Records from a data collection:
════════════════════

Alcanivorax-pacificus (paromita98/RECONSTRUCTION-OF-GENOME-SCALE-METABOLIC-MODEL): stigma estolide biosynthesis
Organism: Isoalcanivorax pacificus
53 reactions and 2 genes.

- H2O + Sphinganine 1-phosphate => Phosphate + Sphinganine in the cytosol. 3-sn-phosphatidate phosphohydrolase (EC 3.1.3.4), no gene assigned.
- H2O + Sphingosine 1-phosphate => Phosphate + H+ + Sphingoid in the cytosol. 3-sn-phosphatidate phosphohydrolase (EC 3.1.3.4), no gene assigned.
- H2O + Ceramide phosphate => Phosphate + H+ + Ceramide in the cytosol. 3-sn-phosphatidate phosphohydrolase (EC 3.1.3.4), no gene assigned.
- H2O + 2-Acyl-1-alkyl-sn-glycero-3-phosphate => Phosphate + H+ + 1-Alkyl-2-acylglycerol in the cytosol. 1-Alkyl-2-acyl-sn-glycero-3-phosphate phosphohydrolase (EC 3.1.3.4), no gene assigned.
- H2O + (2R)-2,3-bis(hexadecanoyloxy)propyl phosphate => Phosphate + (2S)-3-hydroxypropane-1,2-diyl dihexadecanoate in the cytosol. phosphatidate phosphatase (EC 3.1.3.4), no gene assigned.
- H2O + 1,2-diacyl-sn-glycerol 3-phosphate => Phosphate + H+ + 1,2-Diacyl-sn-glycerol in the cytosol. 1,2-Diacyl-sn-glycerol 3-phosphate phosphohydrolase (EC 3.1.3.4), no gene assigned.
- Acyl-CoA + 2-Acyl-sn-glycerol 3-phosphate => H+ + CoA + 1,2-diacyl-sn-glycerol 3-phosphate in the cytosol. Acyl-CoA:2-acyl-sn-glycerol-3-phosphate O-acyltransferase (EC 2.3.1.51), encoded by NZ_CP004387_1_8417_7716.
- Glycerol-3-phosphate + Acyl-CoA => CoA + 2-Acyl-sn-glycerol 3-phosphate in the cytosol. Acyl-CoA:sn-glycerol-3-phosphate 2-O-acyltransferase (EC 2.3.1.15), encoded by NZ_CP004387_1_2777676_2780045.
- H+ + Dodecanoyl-ACP + 1-dodecanoyl-sn-glycerol 3-phosphate => ACP + 1,2-didodecanoyl-sn-glycerol 3-phosphate in the cytosol. 1-tetradecanoyl-sn-glycerol 3-phosphate O-acyltransferase (n-C12:0) (EC 2.3.1.51), encoded by NZ_CP004387_1_8417_7716.
- H+ + Myristoyl-ACP + 1-tetradecanoyl-sn-glycerol 3-phosphate <=> ACP + 1,2-ditetradecanoyl-sn-glycerol 3-phosphate in the cytosol. 1-tetradecanoyl-sn-glycerol 3-phosphate O-acyltransferase (n-C14:0) (EC 2.3.1.51), encoded by NZ_CP004387_1_8417_7716.
- Glycerol-3-phosphate + Myristoyl-ACP <=> ACP + 1-tetradecanoyl-sn-glycerol 3-phosphate in the cytosol. glycerol-3-phosphate acyltransferase (C14:0) (EC 2.3.1.15), encoded by NZ_CP004387_1_2777676_2780045.
- H+ + Myristoyl-CoA + 1-tetradecanoyl-sn-glycerol 3-phosphate => CoA + 1,2-ditetradecanoyl-sn-glycerol 3-phosphate in the cytosol. myristoyl-1-acylglycerol-3-phosphate O-acyltransferase (EC 2.3.1.51), encoded by NZ_CP004387_1_8417_7716.
- H2O + 1,2-ditetradecanoyl-sn-glycerol 3-phosphate => Phosphate + H+ + 1,2-Diacyl-sn-glycerol ditetradecanoyl in the cytosol. Phosphatidate phosphatase (n-C14:0) (EC 3.1.3.4), no gene assigned.
- H2O + 1,2-didodecanoyl-sn-glycerol 3-phosphate => Phosphate + H+ + 1,2-Diacyl-sn-glycerol didodecanoyl in the cytosol. Phosphatidate phosphatase (n-C12:0) (EC 3.1.3.4), no gene assigned.
- Tetradecenoyl-ACP + 1-tetradec-7-enoyl-sn-glycerol 3-phosphate => ACP + 1,2-ditetradec-7-enoyl-sn-glycerol 3-phosphate in the cytosol. 1-tetradec-7-enoyl-sn-glycerol 3-phosphate O-acyltransferase (n-C14:1) (EC 2.3.1.51), encoded by NZ_CP004387_1_8417_7716.
- H2O + 1,2-ditetradec-7-enoyl-sn-glycerol 3-phosphate => Phosphate + H+ + 1,2-Diacyl-sn-glycerol ditetradec-7-enoyl in the cytosol. Phosphatidate phosphatase (n-C14:1) (EC 3.1.3.4), no gene assigned.
- Palmitoyl-ACP + 1-hexadecanoyl-sn-glycerol 3-phosphate => ACP + 1,2-dihexadecanoyl-sn-glycerol 3-phosphate in the cytosol. 1-hexadecanoyl-sn-glycerol 3-phosphate O-acyltransferase (n-C16:0) (EC 2.3.1.51), encoded by NZ_CP004387_1_8417_7716.
- H2O + 1,2-dihexadecanoyl-sn-glycerol 3-phosphate => Phosphate + H+ + 1,2-Diacyl-sn-glycerol dihexadecanoyl in the cytosol. Phosphatidate phosphatase (n-C16:0) (EC 3.1.3.4), no gene assigned.
- Hexadecenoyl-ACP + 1-hexadec-9-enoyl-sn-glycerol 3-phosphate => ACP + 1,2-dihexadec-9-enoyl-sn-glycerol 3-phosphate in the cytosol. 1-hexadec-7-enoyl-sn-glycerol 3-phosphate O-acyltransferase (n-C16:1) (EC 2.3.1.51), encoded by NZ_CP004387_1_8417_7716.
- H2O + 1,2-dihexadec-9-enoyl-sn-glycerol 3-phosphate => Phosphate + H+ + 1,2-Diacyl-sn-glycerol dihexadec-9-enoyl in the cytosol. Phosphatidate phosphatase (n-C16:1) (EC 3.1.3.4), no gene assigned.
- H+ + Octadecanoyl-ACP + 1-octadecanoyl-sn-glycerol 3-phosphate => ACP + 1,2-dioctadecanoyl-sn-glycerol 3-phosphate in the cytosol. 1-octadecanoyl-sn-glycerol 3-phosphate O-acyltransferase (n-C18:0) (EC 2.3.1.51), encoded by NZ_CP004387_1_8417_7716.
- H2O + 1,2-dioctadecanoyl-sn-glycerol 3-phosphate => Phosphate + H+ + 1,2-Diacyl-sn-glycerol dioctadecanoyl in the cytosol. Phosphatidate phosphatase (n-C18:0) (EC 3.1.3.4), no gene assigned.
- Octadecenoyl-ACP + 1-octadec-11-enoyl-sn-glycerol 3-phosphate => ACP + 1,2-dioctadec-11-enoyl-sn-glycerol 3-phosphate in the cytosol. 1-octadec-7-enoyl-sn-glycerol 3-phosphate O-acyltransferase (n-C18:1) (EC 2.3.1.51), encoded by NZ_CP004387_1_8417_7716.
- H2O + 1,2-dioctadec-11-enoyl-sn-glycerol 3-phosphate => Phosphate + H+ + 1,2-Diacyl-sn-glycerol dioctadec-11-enoyl in the cytosol. Phosphatidate phosphatase (n-C18:1) (EC 3.1.3.4), no gene assigned.
- Glycerol-3-phosphate + Dodecanoyl-ACP => ACP + 1-dodecanoyl-sn-glycerol 3-phosphate in the cytosol. glycerol-3-phosphate acyltransferase (C12:0) (EC 2.3.1.15), encoded by NZ_CP004387_1_2777676_2780045.
- H+ + Glycerol-3-phosphate + Tetradecenoyl-ACP => ACP + 1-tetradec-7-enoyl-sn-glycerol 3-phosphate in the cytosol. glycerol-3-phosphate acyltransferase (C14:1) (EC 2.3.1.15), encoded by NZ_CP004387_1_2777676_2780045.
- H+ + Glycerol-3-phosphate + Palmitoyl-ACP => ACP + 1-hexadecanoyl-sn-glycerol 3-phosphate in the cytosol. glycerol-3-phosphate acyltransferase (C16:0) (EC 2.3.1.15), encoded by NZ_CP004387_1_2777676_2780045.
- CoA + 1-hexadecanoyl-sn-glycerol 3-phosphate => H+ + Glycerol-3-phosphate + Palmitoyl-CoA in the cytosol. glycerol-3-phosphate: acyl-coa acyltransferase (16:0) (EC 2.3.1.15), encoded by NZ_CP004387_1_2777676_2780045.
- H+ + Glycerol-3-phosphate + Hexadecenoyl-ACP => ACP + 1-hexadec-9-enoyl-sn-glycerol 3-phosphate in the cytosol. glycerol-3-phosphate acyltransferase (C16:1) (EC 2.3.1.15), encoded by NZ_CP004387_1_2777676_2780045.
- Glycerol-3-phosphate + Octadecanoyl-ACP => ACP + 1-octadecanoyl-sn-glycerol 3-phosphate in the cytosol. glycerol-3-phosphate acyltransferase (C18:0) (EC 2.3.1.15), encoded by NZ_CP004387_1_2777676_2780045.
- H+ + strcoa + 1-octadecanoyl-sn-glycerol 3-phosphate => CoA + 1,2-dioctadecanoyl-sn-glycerol 3-phosphate in the cytosol. stearoyl-1-acylglycerol-3-phosphate O-acyltransferase (EC 2.3.1.51), encoded by NZ_CP004387_1_8417_7716.
- H+ + Glycerol-3-phosphate + Octadecenoyl-ACP => ACP + 1-octadec-11-enoyl-sn-glycerol 3-phosphate in the cytosol. glycerol-3-phosphate acyltransferase (C18:1) (EC 2.3.1.15), encoded by NZ_CP004387_1_2777676_2780045.
- Glycerol-3-phosphate + Myristoyl-CoA => CoA + 1-tetradecanoyl-sn-glycerol 3-phosphate in the cytosol. myristoyl-glycerol-3-phosphate O-acyltransferase (EC 2.3.1.15), encoded by NZ_CP004387_1_2777676_2780045.
- Glycerol-3-phosphate + strcoa => CoA + 1-octadecanoyl-sn-glycerol 3-phosphate in the cytosol. acyl-CoA:sn-glycerol-3-phosphate 1-O-acyltransferase (EC 2.3.1.15), encoded by NZ_CP004387_1_2777676_2780045.
- Glycerol-3-phosphate + fa11coa => CoA + 1-isoheptadecanoyl-sn-glycerol 3-phosphate in the cytosol. isoheptadecanoyl-glycerol-3-phosphate O-acyltransferase (EC 2.3.1.15), encoded by NZ_CP004387_1_2777676_2780045.
- fa11coa + 1-isoheptadecanoyl-sn-glycerol 3-phosphate => H+ + CoA + 1,2-diisoheptadecanoyl-sn-glycerol 3-phosphate in the cytosol. isoheptadecanoyl-1-acylglycerol-3-phosphate O-acyltransferase (EC 2.3.1.51), encoded by NZ_CP004387_1_8417_7716.
- H2O + 1,2-diisoheptadecanoyl-sn-glycerol 3-phosphate => Phosphate + H+ + 1,2-Diisoheptadecanoyl-sn-glycerol in the cytosol. isoheptadecanoyl-phosphatidic acid phosphatase (EC 3.1.3.4), no gene assigned.
- Glycerol-3-phosphate + fa12coa => CoA + 1-anteisoheptadecanoyl-sn-glycerol 3-phosphate in the cytosol. anteisoheptadecanoyl-glycerol-3-phosphate O-acyltransferase (EC 2.3.1.15), encoded by NZ_CP004387_1_2777676_2780045.
- fa12coa + 1-anteisoheptadecanoyl-sn-glycerol 3-phosphate => H+ + CoA + 1,2-dianteisoheptadecanoyl-sn-glycerol 3-phosphate in the cytosol. anteisoheptadecanoyl-1-acylglycerol-3-phosphate O-acyltransferase (EC 2.3.1.51), encoded by NZ_CP004387_1_8417_7716.
- H2O + 1,2-dianteisoheptadecanoyl-sn-glycerol 3-phosphate => Phosphate + H+ + 1,2-Dianteisoheptadecanoyl-sn-glycerol in the cytosol. anteisoheptadecanoyl-phosphatidic acid phosphatase (EC 3.1.3.4), no gene assigned.
- Glycerol-3-phosphate + fa1coa => CoA + 1-isotetradecanoyl-sn-glycerol 3-phosphate in the cytosol. isotetradecanoyl-glycerol-3-phosphate O-acyltransferase (EC 2.3.1.15), encoded by NZ_CP004387_1_2777676_2780045.
- fa1coa + 1-isotetradecanoyl-sn-glycerol 3-phosphate => H+ + CoA + 1,2-diisotetradecanoyl-sn-glycerol 3-phosphate in the cytosol. isotetradecanoyl-1-acylglycerol-3-phosphate O-acyltransferase (EC 2.3.1.51), encoded by NZ_CP004387_1_8417_7716.
- H2O + 1,2-diisotetradecanoyl-sn-glycerol 3-phosphate => Phosphate + H+ + 1,2-Diisotetradecanoyl-sn-glycerol in the cytosol. isotetradecanoyl-phosphatidic acid phosphatase (EC 3.1.3.4), no gene assigned.
- Glycerol-3-phosphate + fa3coa => CoA + 1-isopentadecanoyl-sn-glycerol 3-phosphate in the cytosol. isopentadecanoyl-glycerol-3-phosphate O-acyltransferase (EC 2.3.1.15), encoded by NZ_CP004387_1_2777676_2780045.
- fa3coa + 1-isopentadecanoyl-sn-glycerol 3-phosphate => H+ + CoA + 1,2-diisopentadecanoyl-sn-glycerol 3-phosphate in the cytosol. isopentadecanoyl-1-acylglycerol-3-phosphate O-acyltransferase (EC 2.3.1.51), encoded by NZ_CP004387_1_8417_7716.
- H2O + 1,2-diisopentadecanoyl-sn-glycerol 3-phosphate => Phosphate + H+ + 1,2-Diisopentadecanoyl-sn-glycerol in the cytosol. isopentadecanoyl-phosphatidic acid phosphatase (EC 3.1.3.4), no gene assigned.
- Glycerol-3-phosphate + fa4coa => CoA + 1-anteisopentadecanoyl-sn-glycerol 3-phosphate in the cytosol. anteisopentadecanoyl-glycerol-3-phosphate O-acyltransferase (EC 2.3.1.15), encoded by NZ_CP004387_1_2777676_2780045.
- fa4coa + 1-anteisopentadecanoyl-sn-glycerol 3-phosphate => H+ + CoA + 1,2-dianteisopentadecanoyl-sn-glycerol 3-phosphate in the cytosol. anteisopentadecanoyl-1-acylglycerol-3-phosphate O-acyltransferase (EC 2.3.1.51), encoded by NZ_CP004387_1_8417_7716.
- H2O + 1,2-dianteisopentadecanoyl-sn-glycerol 3-phosphate => Phosphate + H+ + 1,2-Dianteisopentadecanoyl-sn-glycerol in the cytosol. anteisopentadecanoyl-phosphatidic acid phosphatase (EC 3.1.3.4), no gene assigned.
- Glycerol-3-phosphate + fa6coa => CoA + 1-isohexadecanoyl-sn-glycerol 3-phosphate in the cytosol. isohexadecanoyl-glycerol-3-phosphate O-acyltransferase (EC 2.3.1.15), encoded by NZ_CP004387_1_2777676_2780045.
- fa6coa + 1-isohexadecanoyl-sn-glycerol 3-phosphate => H+ + CoA + 1,2-diisohexadecanoyl-sn-glycerol 3-phosphate in the cytosol. isohexadecanoyl-1-acylglycerol-3-phosphate O-acyltransferase (EC 2.3.1.51), encoded by NZ_CP004387_1_8417_7716.
- H2O + 1,2-diisohexadecanoyl-sn-glycerol 3-phosphate => Phosphate + H+ + 1,2-Diisohexadecanoyl-sn-glycerol in the cytosol. isohexadecanoyl-phosphatidic acid phosphatase (EC 3.1.3.4), no gene assigned.
- Palmitoyl-CoA + 1-hexadecanoyl-sn-glycerol 3-phosphate => CoA + 1,2-dihexadecanoyl-sn-glycerol 3-phosphate in the cytosol. palmitoyl-1-acylglycerol-3-phosphate O-acyltransferase (EC 2.3.1.51), encoded by NZ_CP004387_1_8417_7716.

════════════════════

◆ Activity: Go through the data above and copy each line in which "pacificus" appears.

◆ Result:
Alcanivorax-pacificus (paromita98/RECONSTRUCTION-OF-GENOME-SCALE-METABOLIC-MODEL): stigma estolide biosynthesis
Organism: Isoalcanivorax pacificus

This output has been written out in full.